Study material
Source: Rummagene, which extracts columns of genes from supplementary tables. Genes are given as human symbols even where the study used another organism, and not in the table's order.

Genes (7): ACTB, B2M, GAPDH, HPRT1, SDHA, TBP, UBC
Column: pone.0056296.pdf-0-Target

Genes (8): CD4, IL10, IL13, IL2, IL4, IL5, IL6, TNF
Column: pone.0056296.pdf-1-Target

Paper: PMC3581525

How to complete this task
Retype exactly, and only, the lines that run from the one with "Genes (7): ACTB, B2M, GAPDH, HPRT1, SDHA, TBP, UBC" through the final line of the entries.

Exercise answer
Genes (7): ACTB, B2M, GAPDH, HPRT1, SDHA, TBP, UBC
Column: pone.0056296.pdf-0-Target

Genes (8): CD4, IL10, IL13, IL2, IL4, IL5, IL6, TNF
Column: pone.0056296.pdf-1-Target

Paper: PMC3581525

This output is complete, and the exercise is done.